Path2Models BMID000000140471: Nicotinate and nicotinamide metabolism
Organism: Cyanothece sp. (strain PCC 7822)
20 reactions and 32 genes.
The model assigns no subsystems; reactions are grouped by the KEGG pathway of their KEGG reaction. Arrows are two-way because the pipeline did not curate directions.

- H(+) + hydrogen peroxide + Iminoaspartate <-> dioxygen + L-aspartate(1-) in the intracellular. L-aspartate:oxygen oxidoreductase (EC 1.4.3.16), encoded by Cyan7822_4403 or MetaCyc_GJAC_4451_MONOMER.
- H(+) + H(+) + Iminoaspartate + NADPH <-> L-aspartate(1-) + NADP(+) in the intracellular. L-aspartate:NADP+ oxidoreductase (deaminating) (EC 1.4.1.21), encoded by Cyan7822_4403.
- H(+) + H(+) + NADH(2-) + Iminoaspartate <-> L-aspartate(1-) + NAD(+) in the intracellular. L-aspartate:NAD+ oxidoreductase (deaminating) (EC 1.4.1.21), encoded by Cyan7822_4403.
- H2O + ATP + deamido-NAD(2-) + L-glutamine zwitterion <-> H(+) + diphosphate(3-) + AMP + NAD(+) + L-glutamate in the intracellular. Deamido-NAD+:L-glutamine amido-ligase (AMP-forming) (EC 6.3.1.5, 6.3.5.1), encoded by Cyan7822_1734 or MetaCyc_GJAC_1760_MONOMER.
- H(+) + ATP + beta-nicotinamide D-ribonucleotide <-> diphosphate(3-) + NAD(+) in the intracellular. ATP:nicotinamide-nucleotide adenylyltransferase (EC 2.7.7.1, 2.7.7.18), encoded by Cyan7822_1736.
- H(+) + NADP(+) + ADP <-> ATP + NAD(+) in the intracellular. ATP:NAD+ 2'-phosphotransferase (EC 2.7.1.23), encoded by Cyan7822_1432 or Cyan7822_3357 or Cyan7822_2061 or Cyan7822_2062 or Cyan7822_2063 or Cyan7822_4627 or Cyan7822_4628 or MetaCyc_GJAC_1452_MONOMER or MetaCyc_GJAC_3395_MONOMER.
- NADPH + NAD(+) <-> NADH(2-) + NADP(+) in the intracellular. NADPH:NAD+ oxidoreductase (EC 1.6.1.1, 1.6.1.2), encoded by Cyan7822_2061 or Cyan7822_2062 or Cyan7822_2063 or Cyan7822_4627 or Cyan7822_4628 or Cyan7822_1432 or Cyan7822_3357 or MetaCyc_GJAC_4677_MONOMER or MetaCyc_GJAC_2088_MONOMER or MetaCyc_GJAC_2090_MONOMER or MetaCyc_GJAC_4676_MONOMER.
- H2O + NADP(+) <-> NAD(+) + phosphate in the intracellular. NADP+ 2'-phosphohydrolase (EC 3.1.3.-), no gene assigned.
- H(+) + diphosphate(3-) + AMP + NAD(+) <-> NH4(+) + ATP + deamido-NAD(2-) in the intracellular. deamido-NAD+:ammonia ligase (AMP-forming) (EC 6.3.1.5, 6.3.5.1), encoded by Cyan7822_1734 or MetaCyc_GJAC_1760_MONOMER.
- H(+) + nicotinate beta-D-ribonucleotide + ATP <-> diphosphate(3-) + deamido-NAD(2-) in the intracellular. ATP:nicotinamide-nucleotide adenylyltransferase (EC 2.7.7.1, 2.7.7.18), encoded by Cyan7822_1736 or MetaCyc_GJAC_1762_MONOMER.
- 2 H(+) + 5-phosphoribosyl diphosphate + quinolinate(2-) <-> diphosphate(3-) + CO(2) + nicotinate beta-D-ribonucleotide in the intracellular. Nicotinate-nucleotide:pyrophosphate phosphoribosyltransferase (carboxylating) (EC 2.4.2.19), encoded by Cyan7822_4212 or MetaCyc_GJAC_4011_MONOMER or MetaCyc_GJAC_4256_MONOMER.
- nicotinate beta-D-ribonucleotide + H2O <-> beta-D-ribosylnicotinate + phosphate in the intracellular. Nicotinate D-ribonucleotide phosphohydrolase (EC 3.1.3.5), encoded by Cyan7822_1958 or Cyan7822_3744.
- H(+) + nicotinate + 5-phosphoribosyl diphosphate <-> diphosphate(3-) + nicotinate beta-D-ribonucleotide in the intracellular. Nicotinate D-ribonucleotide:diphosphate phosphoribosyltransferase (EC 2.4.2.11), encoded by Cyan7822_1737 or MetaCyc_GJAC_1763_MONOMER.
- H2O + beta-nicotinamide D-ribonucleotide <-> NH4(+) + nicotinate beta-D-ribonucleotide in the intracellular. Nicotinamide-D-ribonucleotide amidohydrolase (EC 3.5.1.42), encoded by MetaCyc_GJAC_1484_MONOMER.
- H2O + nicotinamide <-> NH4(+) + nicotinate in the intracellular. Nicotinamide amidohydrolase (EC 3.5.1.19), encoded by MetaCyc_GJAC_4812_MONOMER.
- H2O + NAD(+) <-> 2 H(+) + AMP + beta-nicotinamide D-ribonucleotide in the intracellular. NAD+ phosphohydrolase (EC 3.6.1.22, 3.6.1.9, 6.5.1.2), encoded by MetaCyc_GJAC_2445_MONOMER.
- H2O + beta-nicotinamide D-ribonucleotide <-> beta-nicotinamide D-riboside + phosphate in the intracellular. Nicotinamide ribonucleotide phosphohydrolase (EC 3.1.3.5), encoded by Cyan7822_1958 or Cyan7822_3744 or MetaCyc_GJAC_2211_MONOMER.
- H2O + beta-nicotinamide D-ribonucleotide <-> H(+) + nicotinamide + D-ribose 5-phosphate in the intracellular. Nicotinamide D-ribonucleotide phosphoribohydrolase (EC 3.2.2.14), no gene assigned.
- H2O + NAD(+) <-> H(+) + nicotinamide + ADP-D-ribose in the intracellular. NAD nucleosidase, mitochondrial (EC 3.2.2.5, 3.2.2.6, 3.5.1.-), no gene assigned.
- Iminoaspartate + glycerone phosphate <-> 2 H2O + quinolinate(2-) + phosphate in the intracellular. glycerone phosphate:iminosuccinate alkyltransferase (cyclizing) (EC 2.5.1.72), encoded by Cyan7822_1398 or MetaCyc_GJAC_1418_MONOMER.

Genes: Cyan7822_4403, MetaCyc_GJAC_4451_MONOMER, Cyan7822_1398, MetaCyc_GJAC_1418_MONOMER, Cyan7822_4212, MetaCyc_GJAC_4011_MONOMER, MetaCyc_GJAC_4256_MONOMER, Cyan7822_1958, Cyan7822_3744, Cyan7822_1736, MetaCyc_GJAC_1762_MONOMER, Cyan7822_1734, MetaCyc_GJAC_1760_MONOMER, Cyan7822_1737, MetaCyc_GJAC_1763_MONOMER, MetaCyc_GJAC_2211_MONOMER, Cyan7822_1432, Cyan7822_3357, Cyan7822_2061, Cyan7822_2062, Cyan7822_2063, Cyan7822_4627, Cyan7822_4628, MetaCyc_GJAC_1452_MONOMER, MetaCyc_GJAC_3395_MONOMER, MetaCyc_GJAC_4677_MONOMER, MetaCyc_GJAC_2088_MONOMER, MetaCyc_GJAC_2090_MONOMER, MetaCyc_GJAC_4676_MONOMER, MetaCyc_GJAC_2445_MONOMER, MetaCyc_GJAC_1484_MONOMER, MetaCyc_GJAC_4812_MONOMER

**Directions:** Within the material above, extract exactly the lines that start at the line containing "- H(+) + H(+) + Iminoaspartate" and stop after the line containing "- H(+) + H(+) + NADH(2-)", and only those.

**Answer for this exercise:**
- H(+) + H(+) + Iminoaspartate + NADPH <-> L-aspartate(1-) + NADP(+) in the intracellular. L-aspartate:NADP+ oxidoreductase (deaminating) (EC 1.4.1.21), encoded by Cyan7822_4403.
- H(+) + H(+) + NADH(2-) + Iminoaspartate <-> L-aspartate(1-) + NAD(+) in the intracellular. L-aspartate:NAD+ oxidoreductase (deaminating) (EC 1.4.1.21), encoded by Cyan7822_4403.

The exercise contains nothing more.